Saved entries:

------------------------------

One subsystem of 1262805.0 (lanl/friendlyNets), a genome-scale metabolic model of Clostridium sp. CAG:43: 12 reactions and 8 genes.
The model file names no subsystems; reactions are grouped by the subsystem or pathway that their identifiers have in BiGG, VMH, KEGG or MetaCyc.

- 2-C-methyl-D-erythritol4-phosphate + NADP <-> 1-deoxy-D-xylulose5-phosphate + NADPH + H+ in the cytosol. 1-Deoxy-D-xylulose-5-phosphate isomeroreductase (EC 1.1.1.267), encoded by CDD58745.1.
- CTP + 2-C-methyl-D-erythritol4-phosphate -> PPi + 4--cytidine5-diphospho-2-C-methyl-D-erythritol in the cytosol. CTP: 2-C-Methyl-D-erythritol 4-phosphate cytidylyltransferase (EC 2.7.7.60), encoded by CDD59265.1.
- 4--cytidine5-diphospho-2-C-methyl-D-erythritol + ATP -> ADP + H+ + 2-phospho-4--cytidine5-diphospho-2-C-methyl-D-erythritol in the cytosol. ATP:4-(Cytidine 5'-diphospho)-2-C-methyl-D-erythritol 2-phosphotransferase (EC 2.7.1.148), encoded by CDD57301.1.
- 2-phospho-4--cytidine5-diphospho-2-C-methyl-D-erythritol <-> 2-C-methyl-D-erythritol2-4-cyclodiphosphate + CMP in the cytosol. 2-Phospho-4-(cytidine 5'-diphospho)-2-C-methyl-D-erythritol CMP-lyase (cyclizing) (EC 4.6.1.12), encoded by CDD54710.1.
- 2 H+ + 2-C-methyl-D-erythritol2-4-cyclodiphosphate + 2 Reducedferredoxin -> H2O + 1-Hydroxy-2-methyl-2-butenyl 4-diphosphate + 2 Oxidizedferredoxin in the cytosol. (E)-4-hydroxy-3-methylbut-2-en-1-yl-diphosphate:oxidized ferredoxinoxidoreductase (hydrating) (EC 1.17.7.1), no gene assigned.
- 1-Hydroxy-2-methyl-2-butenyl 4-diphosphate + NADH + H+ -> H2O + NAD + DMAPP in the cytosol. 1-hydroxy-2-methyl-2-(E)-butenyl 4-diphosphate reductase (dmpp) (EC 1.17.1.2), encoded by CDD58590.1.
- Isopentenyldiphosphate <-> DMAPP in the cytosol. Isopentenyl-diphosphate delta3-delta2-isomerase (EC 5.3.3.2), encoded by CDD55112.1.
- Isopentenyldiphosphate + DMAPP -> PPi + H+ + Geranyldiphosphate in the cytosol. Dimethylallyl-diphosphate:isopentenyl-diphosphate (EC 2.5.1.1), no gene assigned.
- Geranyldiphosphate + Isopentenyldiphosphate -> PPi + H+ + Farnesyldiphosphate in the cytosol. Geranyl-diphosphate:isopentenyl-diphosphate geranyltrans-transferase (EC 2.5.1.10), encoded by CDD56921.1.
- 4 Isopentenyldiphosphate + Farnesyldiphosphate -> 4 PPi + 4 H+ + all-trans-Heptaprenyl diphosphate in the cytosol. (2E,6E)-farnesyl-diphosphate:isopentenyl-diphosphate farnesyltranstransferase (adding 4 isopentenyl units) (EC 2.5.1.30), encoded by CDD55075.1.
- NADPH + H+ + 1-Hydroxy-2-methyl-2-butenyl 4-diphosphate -> H2O + NADP + Isopentenyldiphosphate in the cytosol. isopentenyl-diphosphate:NAD(P)+ oxidoreductase (EC 1.17.1.2), encoded by CDD58590.1.
- 7 Isopentenyldiphosphate + trans,trans,cis-Geranylgeranyl diphosphate -> 7 PPi + 7 H+ + Bactoprenyl diphosphate in the cytosol. (2E,6E)-farnesyl-diphosphate:isopentenyl-diphosphate cistransferase (adding 8 isopentenyl units) (EC 2.5.1.31), no gene assigned.

Subsystem: Terpenoid backbone biosynthesis
Nucleotide Salvage Pathway in an organism or community that the file does not name
Subsystem of Model Exported from COBRA Toolbox (felipeg210303/Bacillus_GEMs_Paper), a genome-scale metabolic model of an organism or community that the file does not name. It holds 16 reactions.

1. Pyruvate kinase(2), EC 2.7.1.40
   H+ + Phosphoenolpyruvate + UDP -> Pyruvate + UTP  (cytoplasm)

2. Nucleoside triphosphate pyrophosphorylase (utp), EC 3.6.1.8, 3.6.1.9
   H2O + UTP -> H+ + Diphosphate + UMP  (cytoplasm)

3. Pyruvate kinase(3), EC 2.7.1.40
   GDP + H+ + Phosphoenolpyruvate -> GTP + Pyruvate  (cytoplasm)

4. Pyruvate kinase(4), EC 2.7.1.40
   CDP + H+ + Phosphoenolpyruvate -> CTP + Pyruvate  (cytoplasm)

5. RE2954
   DTDP + H+ + Phosphoenolpyruvate -> DTTP + Pyruvate  (cytoplasm)

6. Nucleoside triphosphate pyrophosphorylase (dttp), EC 3.6.1.19, 3.6.1.9
   DTTP + H2O -> DTMP + H+ + Diphosphate  (cytoplasm)

7. Cytosine deaminase, EC 3.5.4.1
   Cytosine + H2O + H+ -> Ammonium + Uracil  (cytoplasm)

8. Nucleoside triphosphate pyrophosphorylase (ditp), EC 3.6.1.-, 3.6.1.66
   DITP(4-) + H2O -> DIMP C10H12N4O7P + H+ + Diphosphate  (cytoplasm)

9. Nucleoside triphosphate pyrophosphorylase (xtp), EC 3.6.1.-, 3.6.1.66
   H2O + XTP -> H+ + Diphosphate + Xanthosine 5-phosphate  (cytoplasm)

10. Nucleoside triphosphate pyrophosphorylase (itp), EC 3.6.1.-, 3.6.1.8, 3.6.1.9
   H2O + ITP -> H+ + IMP + Diphosphate  (cytoplasm)

11. Ribonucleoside-diphosphate reductase (ADP) (glutaredoxin)
   ADP + Glutaredoxin (reduced) -> DADP + Glutaredoxin (oxidized) + H2O  (cytoplasm)

12. Ribonucleoside-diphosphate reductase (GDP) (glutaredoxin)
   GDP + Glutaredoxin (reduced) -> DGDP + Glutaredoxin (oxidized) + H2O  (cytoplasm)

13. Ribonucleoside-diphosphate reductase (UDP) (glutaredoxin)
   Glutaredoxin (reduced) + UDP -> DUDP + Glutaredoxin (oxidized) + H2O  (cytoplasm)

14. Ribonucleoside-diphosphate reductase (CDP) (glutaredoxin)
   CDP + Glutaredoxin (reduced) -> DCDP + Glutaredoxin (oxidized) + H2O  (cytoplasm)

15. Adentylate kinase (ITP)
   AMP + ITP <-> ADP + IDP  (cytoplasm)

16. Adentylate kinase (GTP), EC 2.7.4.10, 2.7.4.4
   AMP + GTP <-> ADP + GDP  (cytoplasm)
# Glyoxylate and dicarboxylate metabolism - Bacillus sp. S3
KEGG pathway baca00630
Organism: Bacillus sp. S3 (Prokaryotes > Bacteria > Bacilli > Bacillus)
Class: Metabolism > Carbohydrate metabolism

[Glyoxylate cycle (module M00012, complete in this genome)]
(1) Acetyl-CoA + Oxaloacetate <=> Citrate. Citrate + CoA <=> Acetyl-CoA + H2O + Oxaloacetate (R00351, EC 2.3.3.1, 2.3.3.5). Catalysed by citrate synthase: FAY30_05240, citZ (FAY30_18280).
(2) Citrate <=> cis-Aconitate. Citrate <=> cis-Aconitate + H2O (R01325, EC 4.2.1.3). Catalysed by aconitate hydratase: acnA (FAY30_12975).
(3) cis-Aconitate <=> Isocitrate. Isocitrate <=> cis-Aconitate + H2O (R01900, EC 4.2.1.3). Catalysed by aconitate hydratase: acnA.
(4) Isocitrate => Glyoxylate. Isocitrate <=> Succinate + Glyoxylate (R00479, EC 4.1.3.1). Catalysed by isocitrate/methylisocitrate lyase: aceA (FAY30_02095).
(5) Acetyl-CoA + Glyoxylate <=> (S)-Malate. (S)-Malate + CoA <=> Acetyl-CoA + H2O + Glyoxylate (R00472, EC 2.3.3.9). Catalysed by malate synthase: aceB (FAY30_02090).
(6) (S)-Malate <=> Oxaloacetate. (S)-Malate + NAD+ <=> Oxaloacetate + NADH + H+ (R00342, EC 1.1.1.37). Catalysed by malate dehydrogenase: mdh (FAY30_18270), mdh (FAY30_21520).

[Propanoyl-CoA metabolism, propanoyl-CoA => succinyl-CoA (module M00741, partly present)]
(1) Propanoyl-CoA => (S)-Methylmalonyl-CoA. ATP + Propanoyl-CoA + HCO3- <=> ADP + Orthophosphate + (S)-Methylmalonyl-CoA (R01859, EC 6.4.1.3). Catalysed by propionyl-CoA carboxylase beta subunit: FAY30_16495.
(2) (S)-Methylmalonyl-CoA => (R)-Methylmalonyl-CoA. (R)-Methylmalonyl-CoA <=> (S)-Methylmalonyl-CoA (R02765, EC 5.1.99.1). Catalysed by methylmalonyl-CoA/ethylmalonyl-CoA epimerase: mce (FAY30_16500).
(3) (R)-Methylmalonyl-CoA <=> Succinyl-CoA (R00833, EC 5.4.99.2). Catalysed by methylmalonyl-CoA mutase: scpA (FAY30_16535), FAY30_16540; methylmalonyl-CoA mutase, N-terminal domain: FAY30_10650; methylmalonyl-CoA mutase, C-terminal domain: FAY30_10655.

[Further reactions]
  Acetyl-CoA => Acetoacetyl-CoA. 2 Acetyl-CoA <=> CoA + Acetoacetyl-CoA (R00238, EC 2.3.1.9). Catalysed by acetyl-CoA C-acetyltransferase: FAY30_03050, FAY30_16405, FAY30_25140.
  (R)-3-Hydroxybutanoyl-CoA => Crotonoyl-CoA. (R)-3-Hydroxybutanoyl-CoA <=> Crotonoyl-CoA + H2O (R03027, EC 4.2.1.55). Catalysed by 3-hydroxybutyryl-CoA dehydratase: FAY30_11760.
  (2S)-Ethylmalonyl-CoA <=> (2R)-Ethylmalonyl-CoA (R09979, EC 5.1.99.1). Catalysed by methylmalonyl-CoA/ethylmalonyl-CoA epimerase: mce.
  Glycolate + Oxygen <=> Glyoxylate + Hydrogen peroxide (R00475, EC 1.1.3.15). Catalysed by glycolate dehydrogenase FAD-linked subunit: glcD (FAY30_21270); glycolate dehydrogenase iron-sulfur subunit: FAY30_21275.
  Hydrogen peroxide => Oxygen. 2 Hydrogen peroxide <=> Oxygen + 2 H2O (R00009, EC 1.11.1.6). Catalysed by catalase: FAY30_10595, FAY30_22250.
  Glycine => L-Serine. 5,10-Methylenetetrahydrofolate + Glycine + H2O <=> Tetrahydrofolate + L-Serine (R00945, EC 2.1.2.1). Catalysed by glycine hydroxymethyltransferase: FAY30_13645, FAY30_24980.
  Hydroxypyruvate => D-Glycerate. D-Glycerate + NAD+ <=> Hydroxypyruvate + NADH + H+ (R01388, EC 1.1.1.26, 1.1.1.81). Catalysed by glyoxylate reductase: FAY30_22635; glyoxylate/hydroxypyruvate/2-ketogluconate reductase: FAY30_13470.
  Hydroxypyruvate => D-Glycerate. D-Glycerate + NADP+ <=> Hydroxypyruvate + NADPH + H+ (R01392, EC 1.1.1.79, 1.1.1.81). Catalysed by glyoxylate/hydroxypyruvate/2-ketogluconate reductase: FAY30_13470.
  Glycine => Ammonia. Glycine + Tetrahydrofolate + NAD+ <=> 5,10-Methylenetetrahydrofolate + Ammonia + CO2 + NADH + H+ (R01221, EC 1.4.1.27). Catalysed by glycine cleavage system P protein (glycine dehydrogenase) subunit 1: FAY30_03310, FAY30_03345, FAY30_03380, FAY30_16880; glycine cleavage system P protein (glycine dehydrogenase) subunit 2: FAY30_03315, FAY30_03385, FAY30_16875; dihydrolipoyl dehydrogenase: lpdA (FAY30_08390), lpdA (FAY30_16560), lpdA (FAY30_21140); glycine cleavage system T protein (aminomethyltransferase): gcvT (FAY30_16885); glycine cleavage system H protein: gcvH (FAY30_19900).
  Formate <=> CO2. Formate + NAD+ <=> H+ + CO2 + NADH (R00519, EC 1.17.1.9). Catalysed by formate dehydrogenase major subunit: fdnG (FAY30_25315).
  Glycolate <=> Glyoxylate. Glycolate + NADP+ <=> Glyoxylate + NADPH + H+ (R00465, EC 1.1.1.79). Catalysed by glyoxylate/hydroxypyruvate/2-ketogluconate reductase: FAY30_13470.
  Glycolate => Glyoxylate. Glycolate + Acceptor <=> Glyoxylate + Reduced acceptor (R00476, EC 1.1.99.14). Catalysed by glycolate dehydrogenase FAD-linked subunit: glcD; glycolate dehydrogenase iron-sulfur subunit: FAY30_21275.
  Glycolate <=> Glyoxylate. Glycolate + NAD+ <=> Glyoxylate + NADH + H+ (R00717, EC 1.1.1.26). Catalysed by glyoxylate reductase: FAY30_22635.
  L-Glutamate => L-Glutamine. ATP + L-Glutamate + Ammonia <=> ADP + Orthophosphate + L-Glutamine (R00253, EC 6.3.1.2). Catalysed by glutamine synthetase: glnA (FAY30_09605), FAY30_12290.
  D-Glycerate <=> 2-Hydroxy-3-oxopropanoate. D-Glycerate + NAD+ <=> 2-Hydroxy-3-oxopropanoate + NADH + H+ (R01745, EC 1.1.1.60). Catalysed by 2-hydroxy-3-oxopropionate reductase: FAY30_21615.
  D-Glycerate <=> 2-Hydroxy-3-oxopropanoate. D-Glycerate + NADP+ <=> 2-Hydroxy-3-oxopropanoate + NADPH + H+ (R01747, EC 1.1.1.60). Catalysed by 2-hydroxy-3-oxopropionate reductase: FAY30_21615.
  D-Glycerate => 2-Phospho-D-glycerate. D-Glycerate + ATP <=> 2-Phospho-D-glycerate + ADP (R08572, EC 2.7.1.165). Catalysed by glycerate 2-kinase: FAY30_12575.
  Acetate => Acetyl-CoA. ATP + Acetate + CoA <=> AMP + Diphosphate + Acetyl-CoA (R00235, EC 6.2.1.1). Catalysed by acetyl-CoA synthetase: FAY30_18455, acsA (FAY30_18540).
  4-Hydroxy-2-oxoglutarate <=> Pyruvate + Glyoxylate (R00470, EC 4.1.3.42). Catalysed by 2-dehydro-3-deoxyphosphogluconate aldolase / (4S)-4-hydroxy-2-oxoglutarate aldolase: FAY30_24035, FAY30_26675.
  N-Formylderivatives => Formate. 10-Formyltetrahydrofolate + H2O <=> Formate + Tetrahydrofolate (R00944, EC 3.5.1.10). Catalysed by formyltetrahydrofolate deformylase: purU (FAY30_14065).
  N-Formylderivatives => Formate. L-Formylkynurenine + H2O <=> Formate + L-Kynurenine (R01959, EC 3.5.1.9). Catalysed by arylformamidase: kynB (FAY30_05870).
  meso-Tartaric acid <=> 2-Hydroxy-3-oxosuccinate. meso-Tartaric acid + NAD+ <=> 2-Hydroxy-3-oxosuccinate + NADH + H+ (R02545, EC 1.1.1.93). Catalysed by tartrate dehydrogenase/decarboxylase / D-malate dehydrogenase: FAY30_02515, FAY30_11830.
  (R,R)-Tartaric acid <=> 2-Hydroxy-3-oxosuccinate. (R,R)-Tartaric acid + NAD+ <=> 2-Hydroxy-3-oxosuccinate + NADH + H+ (R06180, EC 1.1.1.93). Catalysed by tartrate dehydrogenase/decarboxylase / D-malate dehydrogenase: FAY30_02515, FAY30_11830.

[Modules complete in this genome]
  Glyoxylate cycle (M00012)
  Glycine cleavage system (M00621)
Tepidimicrobiaceae_MAG_01__testmultiplegenomes_RAST_fbamodel_SEED_model (TheMEMOLab/SalmonMicrobialGenomeAtlas_SMGA): biotin biosynthesis I
Organism: an organism or community that the file does not name
5 reactions and 3 genes.
The model file names no subsystems; reactions are grouped by the subsystem or pathway that their identifiers have in BiGG, VMH, KEGG or MetaCyc.

1. 3 oxo glutaryl acp methyl ester synthase
   Malonyl-acyl-carrierprotein- + Malonyl-acp-methyl-ester <=> CO2 + ACP + 3-Ketoglutaryl-ACP-methyl-ester  (cytosol_0)
   Genes: Tepidimicrobiaceae_MAG_01__testmultiplegenomes.RAST.CDS.384

2. 3-oxo-glutaryl-[acp] methyl ester reductase, EC 1.1.1.100
   NADPH + H+ + 3-Ketoglutaryl-ACP-methyl-ester <=> NADP + 3-Hydroxyglutaryl-ACP-methyl-ester  (cytosol_0)
   Genes: Tepidimicrobiaceae_MAG_01__testmultiplegenomes.RAST.CDS.386

3. RXN-11477, EC 4.2.1.59
   3-Hydroxyglutaryl-ACP-methyl-ester => H2O + Enoylglutaryl-ACP-methyl-esters  (cytosol_0)
   Genes: Tepidimicrobiaceae_MAG_01__testmultiplegenomes.RAST.CDS.390

4. 3-oxo-pimeloyl-[acp] methyl ester reductase, EC 1.1.1.100
   NADPH + H+ + 3-Ketopimeloyl-ACP-methyl-esters <=> NADP + 3-hydroxypimeloyl-ACP-methyl-esters  (cytosol_0)
   Genes: Tepidimicrobiaceae_MAG_01__testmultiplegenomes.RAST.CDS.386

5. RXN-11481, EC 4.2.1.59
   3-hydroxypimeloyl-ACP-methyl-esters => H2O + Enoylpimeloyl-ACP-methyl-esters  (cytosol_0)
   Genes: Tepidimicrobiaceae_MAG_01__testmultiplegenomes.RAST.CDS.390
Glutathione metabolism in Staphylococcus aureus A8796
Subsystem of AGORA2 Staphylococcus aureus A8796, a genome-scale metabolic model of Staphylococcus aureus A8796, version 2.01. It holds 6 reactions and 4 genes.

1. (5-Glutamyl)-peptide:amino-acid 5-glutamyltransferase (5GLUP5T1), EC 2.3.2.2
   L-3-Cyanoalanine + L-glutamate + H+ <-> gamma-Glutamyl-beta-cyanoalanine + H2O  (cytosol)
   Genes: SLAG_RS08735
   MetaNetX MNXR74185

2. (5-Glutamyl)-peptide:amino-acid 5-glutamyltransferase (5GLUP5T2), EC 2.3.2.2
   L-3-Cyanoalanine + L-glutamate + 2 H+ -> gamma-Glutamyl-3-aminopropiononitrile + CO2 + H2O  (cytosol)
   Genes: SLAG_RS08735
   MetaNetX MNXR79647

3. Alanyl Aminopeptidase (Cys-Gly) (AMPTASECG), EC 3.4.11.1, 3.4.11.2, 3.4.11.23, 3.4.13.-, 3.4.13.18
   L-cysteinylglycine + H2O -> L-cysteine + Glycine  (cytosol)
   Genes: SLAG_RS15640 or SLAG_RS11440 or SLAG_RS13530
   Rhea 28786; KEGG R00899; MetaNetX MNXR95828

4. Gamma-Glutamylcysteine Synthetase (GLUCYS), EC 6.3.2.2
   ATP + L-cysteine + L-glutamate -> ADP + gamma-L-Glutamyl-L-cysteine + H+ + phosphate  (cytosol)
   Rhea 13288; KEGG R00894; MetaNetX MNXR100074

5. Glutathione Synthetase (GTHS), EC 6.3.2.3
   ATP + gamma-L-Glutamyl-L-cysteine + Glycine -> ADP + Reduced glutathione + H+ + phosphate  (cytosol)
   Rhea 13560; KEGG R00497; MetaNetX MNXR100450

6. Gamma-glutamyltransferase (GGTA), EC 2.3.2.2
   L-cysteinylglycine + L-glutamate -> Reduced glutathione + H2O  (cytosol)
   Genes: SLAG_RS08735
   MetaNetX MNXR31648

Genes: SLAG_RS08735, SLAG_RS15640, SLAG_RS11440, SLAG_RS13530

------------------------------

- [HOW TO COMPLETE THIS TASK]: Write out exactly the lines above between the line with "DTTP + H2O ->" and the line with "Glutaredoxin (reduced) +", inclusive, and nothing beyond them.

- [PROBLEM SOLUTION]:
   DTTP + H2O -> DTMP + H+ + Diphosphate  (cytoplasm)

7. Cytosine deaminase, EC 3.5.4.1
   Cytosine + H2O + H+ -> Ammonium + Uracil  (cytoplasm)

8. Nucleoside triphosphate pyrophosphorylase (ditp), EC 3.6.1.-, 3.6.1.66
   DITP(4-) + H2O -> DIMP C10H12N4O7P + H+ + Diphosphate  (cytoplasm)

9. Nucleoside triphosphate pyrophosphorylase (xtp), EC 3.6.1.-, 3.6.1.66
   H2O + XTP -> H+ + Diphosphate + Xanthosine 5-phosphate  (cytoplasm)

10. Nucleoside triphosphate pyrophosphorylase (itp), EC 3.6.1.-, 3.6.1.8, 3.6.1.9
   H2O + ITP -> H+ + IMP + Diphosphate  (cytoplasm)

11. Ribonucleoside-diphosphate reductase (ADP) (glutaredoxin)
   ADP + Glutaredoxin (reduced) -> DADP + Glutaredoxin (oxidized) + H2O  (cytoplasm)

12. Ribonucleoside-diphosphate reductase (GDP) (glutaredoxin)
   GDP + Glutaredoxin (reduced) -> DGDP + Glutaredoxin (oxidized) + H2O  (cytoplasm)

13. Ribonucleoside-diphosphate reductase (UDP) (glutaredoxin)
   Glutaredoxin (reduced) + UDP -> DUDP + Glutaredoxin (oxidized) + H2O  (cytoplasm)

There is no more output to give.